Directions — Your answer must be a word-for-word copy of the data.

Stored data —
A KEGG organism pathway
Organism: Leptotrichia alba (Prokaryotes > Bacteria > Fusobacteriota > Leptotrichia)
Only part of this genome's gene assignments is listed here.

## Reactions
- L-Alanine <=> D-Alanine (R00401, EC 5.1.1.1). Catalysed by alanine racemase: alr (AB8B28_02690), alr (AB8B28_03815).
- D-Glutamate => UDP-N-acetylmuramoyl-L-alanyl-D-glutamate. ATP + UDP-N-acetylmuramoyl-L-alanine + D-Glutamate <=> ADP + Orthophosphate + UDP-N-acetylmuramoyl-L-alanyl-D-glutamate (R02783, EC 6.3.2.9). Catalysed by UDP-N-acetylmuramoylalanine--D-glutamate ligase: murD (AB8B28_00770).
- L-Glutamate <=> D-Glutamate (R00260, EC 5.1.1.3). Catalysed by glutamate racemase: murI (AB8B28_02445).
- LL-2,6-Diaminoheptanedioate <=> meso-2,6-Diaminoheptanedioate (R02735, EC 5.1.1.7). Catalysed by diaminopimelate epimerase: dapF (AB8B28_07460).
- meso-2,6-Diaminoheptanedioate => L-Lysine. meso-2,6-Diaminoheptanedioate <=> L-Lysine + CO2 (R00451, EC 4.1.1.20). Catalysed by diaminopimelate decarboxylase: lysA (AB8B28_07450).

Name of this pathway: D-Amino acid metabolism - Leptotrichia alba
KEGG pathway lala00470
Class: Metabolism > Metabolism of other amino acids
EMBL GEMs Thalassobacter stenotrophicus CECT 5294: Purine and Pyrimidine Biosynthesis
Organism: Thalassobacter stenotrophicus CECT 5294
20 reactions and 18 genes.
The model file names no subsystems; reactions are grouped by the subsystem or pathway that their identifiers have in BiGG, VMH, KEGG or MetaCyc.

- L-Aspartate + GTP + IMP => N6-(1,2-Dicarboxyethyl)-AMP + GDP + 2 H+ + Phosphate in the cytosol. Adenylosuccinate synthase (EC 6.3.4.4), encoded by WP_038004767.1.
- N6-(1,2-Dicarboxyethyl)-AMP <=> AMP + Fumarate in the cytosol. Adenylsuccinate lyase (EC 4.3.2.2), encoded by WP_038002517.1.
- (S)-2-[5-Amino-1-(5-phospho-D-ribosyl)imidazole-4-carboxamido]succinate <=> 5-Amino-1-(5-Phospho-D-ribosyl)imidazole-4-carboxamide + Fumarate in the cytosol. Adenylosuccinate lyase (EC 4.3.2.2), encoded by WP_038002517.1.
- 10-Formyltetrahydrofolate + 5-Amino-1-(5-Phospho-D-ribosyl)imidazole-4-carboxamide <=> 5-Formamido-1-(5-phospho-D-ribosyl)imidazole-4-carboxamide + 5,6,7,8-Tetrahydrofolate in the cytosol. Phosphoribosylaminoimidazolecarboxamide formyltransferase (EC 2.1.2.3), encoded by WP_058123608.1.
- H2O + IMP <=> 5-Formamido-1-(5-phospho-D-ribosyl)imidazole-4-carboxamide in the cytosol. IMP cyclohydrolase (EC 3.5.4.10), encoded by WP_058123608.1.
- 10-Formyltetrahydrofolate + N1-(5-Phospho-D-ribosyl)glycinamide <=> N2-Formyl-N1-(5-phospho-D-ribosyl)glycinamide + H+ + 5,6,7,8-Tetrahydrofolate in the cytosol. Phosphoribosylglycinamide formyltransferase (EC 2.1.2.2), encoded by WP_072936623.1.
- ATP + N2-Formyl-N1-(5-phospho-D-ribosyl)glycinamide + L-Glutamine + H2O => ADP + 2-(Formamido)-N1-(5-phospho-D-ribosyl)acetamidine + L-Glutamate + H+ + Phosphate in the cytosol. Phosphoribosylformylglycinamidine synthase (EC 6.3.5.3), encoded by WP_058123365.1.
- ATP + 2-(Formamido)-N1-(5-phospho-D-ribosyl)acetamidine => ADP + 5-amino-1-(5-phospho-D-ribosyl)imidazole + 2 H+ + Phosphate in the cytosol. Phosphoribosylaminoimidazole synthase (EC 6.3.3.1), encoded by WP_058123893.1.
- L-Aspartate + Carbamoyl phosphate => N-Carbamoyl-L-aspartate + H+ + Phosphate in the cytosol. Aspartate carbamoyltransferase (EC 2.1.3.2), encoded by WP_038006023.1.
- (S)-Dihydroorotate + H2O <=> N-Carbamoyl-L-aspartate + H+ in the cytosol. Dihydroorotase (EC 3.5.2.3), encoded by WP_058122732.1 or WP_058122839.1.
- ATP + L-Glutamine + H2O + UTP => ADP + CTP + L-Glutamate + 2 H+ + Phosphate in the cytosol. CTP synthase (glutamine) (EC 6.3.4.2), encoded by WP_038004765.1.
- (S)-Dihydroorotate + Ubiquinone-8 => Orotate + Ubiquinol-8 in the cytosol. Dihydoorotic acid dehydrogenase (quinone8), no gene assigned.
- Orotidine 5'-phosphate + Diphosphate <=> Orotate + 5-Phospho-alpha-D-ribose 1-diphosphate in the cytosol. Orotate phosphoribosyltransferase (EC 2.4.2.10), encoded by WP_058122733.1.
- L-Glutamine + H2O + 5-Phospho-alpha-D-ribose 1-diphosphate => L-Glutamate + Diphosphate + 5-Phospho-beta-D-ribosylamine in the cytosol. Glutamine phosphoribosyldiphosphate amidotransferase (EC 2.4.2.14), encoded by WP_038002639.1.
- ATP + Glycine + 5-Phospho-beta-D-ribosylamine <=> ADP + N1-(5-Phospho-D-ribosyl)glycinamide + H+ + Phosphate in the cytosol. Phosphoribosylglycinamide synthase (EC 6.3.4.13), encoded by WP_058123893.1 or WP_058124804.1.
- H2O + IMP + NAD+ => H+ + NADH + Xanthosine 5'-phosphate in the cytosol. IMP dehydrogenase (EC 1.1.1.205), encoded by WP_058123406.1.
- ATP + Ammonium + Xanthosine 5'-phosphate => AMP + GMP + 2 H+ + Diphosphate in the cytosol. GMP synthase (EC 6.3.5.2), encoded by WP_058124684.1.
- ATP + L-Glutamine + H2O + Xanthosine 5'-phosphate => AMP + L-Glutamate + GMP + 2 H+ + Diphosphate in the cytosol. GMP synthase (EC 6.3.5.2), encoded by WP_058122297.1 or WP_058124684.1.
- H+ + Orotidine 5'-phosphate => CO2 + UMP in the cytosol. Orotidine-5'-phosphate decarboxylase (EC 4.1.1.23), encoded by WP_058122831.1.
- 5-amino-1-(5-phospho-D-ribosyl)imidazole-4-carboxylate + L-Aspartate + ATP => (S)-2-[5-Amino-1-(5-phospho-D-ribosyl)imidazole-4-carboxamido]succinate + ADP + H+ + Phosphate in the cytosol. Phosphoribosylaminoimidazolesuccinocarboxamide synthase (EC 6.3.2.6), encoded by WP_038006496.1.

Exercise result —
A KEGG organism pathway
Organism: Leptotrichia alba (Prokaryotes > Bacteria > Fusobacteriota > Leptotrichia)
Only part of this genome's gene assignments is listed here.

## Reactions
- L-Alanine <=> D-Alanine (R00401, EC 5.1.1.1). Catalysed by alanine racemase: alr (AB8B28_02690), alr (AB8B28_03815).
- D-Glutamate => UDP-N-acetylmuramoyl-L-alanyl-D-glutamate. ATP + UDP-N-acetylmuramoyl-L-alanine + D-Glutamate <=> ADP + Orthophosphate + UDP-N-acetylmuramoyl-L-alanyl-D-glutamate (R02783, EC 6.3.2.9). Catalysed by UDP-N-acetylmuramoylalanine--D-glutamate ligase: murD (AB8B28_00770).
- L-Glutamate <=> D-Glutamate (R00260, EC 5.1.1.3). Catalysed by glutamate racemase: murI (AB8B28_02445).
- LL-2,6-Diaminoheptanedioate <=> meso-2,6-Diaminoheptanedioate (R02735, EC 5.1.1.7). Catalysed by diaminopimelate epimerase: dapF (AB8B28_07460).
- meso-2,6-Diaminoheptanedioate => L-Lysine. meso-2,6-Diaminoheptanedioate <=> L-Lysine + CO2 (R00451, EC 4.1.1.20). Catalysed by diaminopimelate decarboxylase: lysA (AB8B28_07450).

Name of this pathway: D-Amino acid metabolism - Leptotrichia alba
KEGG pathway lala00470
Class: Metabolism > Metabolism of other amino acids
EMBL GEMs Thalassobacter stenotrophicus CECT 5294: Purine and Pyrimidine Biosynthesis
Organism: Thalassobacter stenotrophicus CECT 5294
20 reactions and 18 genes.
The model file names no subsystems; reactions are grouped by the subsystem or pathway that their identifiers have in BiGG, VMH, KEGG or MetaCyc.

- L-Aspartate + GTP + IMP => N6-(1,2-Dicarboxyethyl)-AMP + GDP + 2 H+ + Phosphate in the cytosol. Adenylosuccinate synthase (EC 6.3.4.4), encoded by WP_038004767.1.
- N6-(1,2-Dicarboxyethyl)-AMP <=> AMP + Fumarate in the cytosol. Adenylsuccinate lyase (EC 4.3.2.2), encoded by WP_038002517.1.
- (S)-2-[5-Amino-1-(5-phospho-D-ribosyl)imidazole-4-carboxamido]succinate <=> 5-Amino-1-(5-Phospho-D-ribosyl)imidazole-4-carboxamide + Fumarate in the cytosol. Adenylosuccinate lyase (EC 4.3.2.2), encoded by WP_038002517.1.
- 10-Formyltetrahydrofolate + 5-Amino-1-(5-Phospho-D-ribosyl)imidazole-4-carboxamide <=> 5-Formamido-1-(5-phospho-D-ribosyl)imidazole-4-carboxamide + 5,6,7,8-Tetrahydrofolate in the cytosol. Phosphoribosylaminoimidazolecarboxamide formyltransferase (EC 2.1.2.3), encoded by WP_058123608.1.
- H2O + IMP <=> 5-Formamido-1-(5-phospho-D-ribosyl)imidazole-4-carboxamide in the cytosol. IMP cyclohydrolase (EC 3.5.4.10), encoded by WP_058123608.1.
- 10-Formyltetrahydrofolate + N1-(5-Phospho-D-ribosyl)glycinamide <=> N2-Formyl-N1-(5-phospho-D-ribosyl)glycinamide + H+ + 5,6,7,8-Tetrahydrofolate in the cytosol. Phosphoribosylglycinamide formyltransferase (EC 2.1.2.2), encoded by WP_072936623.1.
- ATP + N2-Formyl-N1-(5-phospho-D-ribosyl)glycinamide + L-Glutamine + H2O => ADP + 2-(Formamido)-N1-(5-phospho-D-ribosyl)acetamidine + L-Glutamate + H+ + Phosphate in the cytosol. Phosphoribosylformylglycinamidine synthase (EC 6.3.5.3), encoded by WP_058123365.1.
- ATP + 2-(Formamido)-N1-(5-phospho-D-ribosyl)acetamidine => ADP + 5-amino-1-(5-phospho-D-ribosyl)imidazole + 2 H+ + Phosphate in the cytosol. Phosphoribosylaminoimidazole synthase (EC 6.3.3.1), encoded by WP_058123893.1.
- L-Aspartate + Carbamoyl phosphate => N-Carbamoyl-L-aspartate + H+ + Phosphate in the cytosol. Aspartate carbamoyltransferase (EC 2.1.3.2), encoded by WP_038006023.1.
- (S)-Dihydroorotate + H2O <=> N-Carbamoyl-L-aspartate + H+ in the cytosol. Dihydroorotase (EC 3.5.2.3), encoded by WP_058122732.1 or WP_058122839.1.
- ATP + L-Glutamine + H2O + UTP => ADP + CTP + L-Glutamate + 2 H+ + Phosphate in the cytosol. CTP synthase (glutamine) (EC 6.3.4.2), encoded by WP_038004765.1.
- (S)-Dihydroorotate + Ubiquinone-8 => Orotate + Ubiquinol-8 in the cytosol. Dihydoorotic acid dehydrogenase (quinone8), no gene assigned.
- Orotidine 5'-phosphate + Diphosphate <=> Orotate + 5-Phospho-alpha-D-ribose 1-diphosphate in the cytosol. Orotate phosphoribosyltransferase (EC 2.4.2.10), encoded by WP_058122733.1.
- L-Glutamine + H2O + 5-Phospho-alpha-D-ribose 1-diphosphate => L-Glutamate + Diphosphate + 5-Phospho-beta-D-ribosylamine in the cytosol. Glutamine phosphoribosyldiphosphate amidotransferase (EC 2.4.2.14), encoded by WP_038002639.1.
- ATP + Glycine + 5-Phospho-beta-D-ribosylamine <=> ADP + N1-(5-Phospho-D-ribosyl)glycinamide + H+ + Phosphate in the cytosol. Phosphoribosylglycinamide synthase (EC 6.3.4.13), encoded by WP_058123893.1 or WP_058124804.1.
- H2O + IMP + NAD+ => H+ + NADH + Xanthosine 5'-phosphate in the cytosol. IMP dehydrogenase (EC 1.1.1.205), encoded by WP_058123406.1.
- ATP + Ammonium + Xanthosine 5'-phosphate => AMP + GMP + 2 H+ + Diphosphate in the cytosol. GMP synthase (EC 6.3.5.2), encoded by WP_058124684.1.
- ATP + L-Glutamine + H2O + Xanthosine 5'-phosphate => AMP + L-Glutamate + GMP + 2 H+ + Diphosphate in the cytosol. GMP synthase (EC 6.3.5.2), encoded by WP_058122297.1 or WP_058124684.1.
- H+ + Orotidine 5'-phosphate => CO2 + UMP in the cytosol. Orotidine-5'-phosphate decarboxylase (EC 4.1.1.23), encoded by WP_058122831.1.
- 5-amino-1-(5-phospho-D-ribosyl)imidazole-4-carboxylate + L-Aspartate + ATP => (S)-2-[5-Amino-1-(5-phospho-D-ribosyl)imidazole-4-carboxamido]succinate + ADP + H+ + Phosphate in the cytosol. Phosphoribosylaminoimidazolesuccinocarboxamide synthase (EC 6.3.2.6), encoded by WP_038006496.1.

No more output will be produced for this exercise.